[Start of section]

Organism: Zea mays Ki11
Source: MaizeGDB_E2P2_Ki11 E2P2 pathway table (computationally predicted pathway/genome database)

Steps:
1. 2 H2O + UTP => 2 H+ + 2 phosphate + UMP (EC 3.6.1.5)
   enzyme: apyrase, encoded by Zm00030ab015840, Zm00030ab041280, Zm00030ab111620, Zm00030ab112730, Zm00030ab118940, Zm00030ab156660, Zm00030ab168350, Zm00030ab182400, Zm00030ab196970, Zm00030ab242940, Zm00030ab245950, Zm00030ab290760, Zm00030ab332930, Zm00030ab394480, Zm00030ab408410, Zm00030ab418840
   follows step 5
2. UDP + H2O => phosphate + UMP + H+ (EC 3.6.1.6)
   no enzyme is linked to this step in the database
   follows step 3
3. ATP + UMP => ADP + UDP (EC 2.7.4.22, 2.7.4.14)
   enzyme: UMP kinase, encoded by Zm00030ab083570, Zm00030ab140270, Zm00030ab364960
   follows step 1
4. H2O + UTP => H+ + phosphate + UDP (EC 3.6.1.15)
   enzyme: nucleoside-triphosphate phosphatase, encoded by Zm00030ab002820, Zm00030ab018320, Zm00030ab041280, Zm00030ab394480
   follows step 5
5. ATP + UDP => ADP + UTP (EC 2.7.4.6)
   enzyme: nucleoside-diphosphate kinase, encoded by Zm00030ab023740, Zm00030ab183090, Zm00030ab298800, Zm00030ab323980, Zm00030ab347720, Zm00030ab413620, Zm00030ab413790, Zm00030ab418870
   follows step 3
6. ATP + UTP + L-glutamine + H2O => 2 H+ + ADP + phosphate + CTP + L-glutamate (EC 6.3.4.2)
   enzyme: CTP synthase (glutamine hydrolyzing), encoded by Zm00030ab137150, Zm00030ab158180, Zm00030ab162240, Zm00030ab297490, Zm00030ab346450, Zm00030ab360810, Zm00030ab361930
7. H2O + CTP => H+ + phosphate + CDP (EC 3.6.1.15)
   enzyme: nucleoside-triphosphate phosphatase, encoded by Zm00030ab002820, Zm00030ab018320, Zm00030ab041280, Zm00030ab394480
8. ADP + CTP => ATP + CDP (EC 2.7.4.6)
   enzyme: nucleoside-diphosphate kinase, encoded by Zm00030ab023740, Zm00030ab183090, Zm00030ab298800, Zm00030ab323980, Zm00030ab347720, Zm00030ab413620, Zm00030ab413790, Zm00030ab418870
   follows step 6
9. CDP + H2O => phosphate + CMP + H+ (EC 3.6.1.6)
   enzyme: nucleoside diphosphate phosphatase, encoded by Zm00030ab018320, Zm00030ab290760, Zm00030ab394480
   follows step 7, 11
10. 2 H2O + CTP => 2 H+ + 2 phosphate + CMP (EC 3.6.1.5)
   enzyme: apyrase, encoded by Zm00030ab015840, Zm00030ab041280, Zm00030ab111620, Zm00030ab112730, Zm00030ab118940, Zm00030ab156660, Zm00030ab168350, Zm00030ab182400, Zm00030ab196970, Zm00030ab242940, Zm00030ab245950, Zm00030ab290760, Zm00030ab332930, Zm00030ab394480, Zm00030ab408410, Zm00030ab418840
   follows step 6
11. ATP + CMP <=> ADP + CDP (EC 2.7.4.14, 2.7.4.25)
   enzyme: UMP/CMP kinase, encoded by Zm00030ab194150, Zm00030ab258650, Zm00030ab269540, Zm00030ab423030
   follows step 9

Genes (40): Zm00030ab015840, Zm00030ab041280, Zm00030ab111620, Zm00030ab112730, Zm00030ab118940, Zm00030ab156660, Zm00030ab168350, Zm00030ab182400, Zm00030ab196970, Zm00030ab242940, Zm00030ab245950, Zm00030ab290760, Zm00030ab332930, Zm00030ab394480, Zm00030ab408410, Zm00030ab418840, Zm00030ab083570, Zm00030ab140270, Zm00030ab364960, Zm00030ab002820, Zm00030ab018320, Zm00030ab023740, Zm00030ab183090, Zm00030ab298800, Zm00030ab323980, Zm00030ab347720, Zm00030ab413620, Zm00030ab413790, Zm00030ab418870, Zm00030ab137150, Zm00030ab158180, Zm00030ab162240, Zm00030ab297490, Zm00030ab346450, Zm00030ab360810, Zm00030ab361930, Zm00030ab194150, Zm00030ab258650, Zm00030ab269540, Zm00030ab423030

The pathway described above is: pyrimidine ribonucleotides interconversion

Identifier: PWY-5687
Synonyms: pyrimidine biosynthesis
Pathway class: Pyrimidine Nucleotide Biosynthesis
Linked pathways: UMP -> UMP biosynthesis I

Summary (from the reference record of this pathway):
General Background Pyrimidine and purine nucleotides represent fundamental compounds central to both primary metabolism and many aspects of secondary plant metabolism. Involved in many cellular processes, pyrimidines are considered of vital importance for growth, development and reproduction [PMID 16669783, 9576794]. The de novo biosynthesis of pyrimidine ribonucleotides gives rise to uridine-5'-phosphate (UMP) from which all other pyrimidines within the cell are derived. Further phosphotransfer and nucleotide modification reactions (illustrated in this pathway) convert the monophosphate to diphosphate and triphosphate nucleotides. UDP is of special importance as it serves as a glycosyl carrier in a plethora of reactions involved in many primary and secondary metabolism pathways. About This Pathway The pyrimidine nucleotide metabolism enclosing phosphotransfer and nucleotide modification routes appears to connect to a network of interacting metabolic pathways involved in growth and development which is not well understood [PMID 15561724]. The first enzyme of the pathway, uridylate kinase, catalyzes the phosphorylation of UMP to form UDP. The enzyme from plants catalyzes both the formation of UDP and CDP from their corresponding monophosphates, and was thus named UMP/CMP kinase [PMID 15604701]. The conserved glycine-rich sequence GGPG(S/A)GK, a hallmark for all eukaryotic monophosphokinases [PMID 17143579], has been found of significant importance for ATP binding and enzyme catalysis [PMID 1303803]. The next enzyme in the pathway, nucleoside diphosphate kinase (NDK), catalyzes a reaction in which the terminal phosphate of a nucleoside-triphosphate is transferred to a nucleoside-diphosphate - in this case, the transfer of a phosphate from ATP to UDP, forming UTP. The enzyme has a broad substrate specificity, and is involved in the biosynthesis of several nucleoside-triphosphates, including formation of CTP from CDP. In Arabidopsis thaliana the enzyme is encoded by a small gene family and has been demonstrated to mediate polar auxin transport in plants [PMID 15927941] and interact with other proteins conferring stress tolerance [PMID 12506203]. Interconversion between thymidine and cytidine nucleosides is made possible by the glutamine (or ammonia)-dependnet enzyme CTP synthetase.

[End of section]

**TASK DIRECTIONS**
An exact copy of the lines above, from the one containing "enzyme: UMP/CMP kinase, encoded" down to the one containing "follows step 9" and including both, is the whole answer; retype it and nothing else.

**WRITTEN REPLY**
   enzyme: UMP/CMP kinase, encoded by Zm00030ab194150, Zm00030ab258650, Zm00030ab269540, Zm00030ab423030
   follows step 9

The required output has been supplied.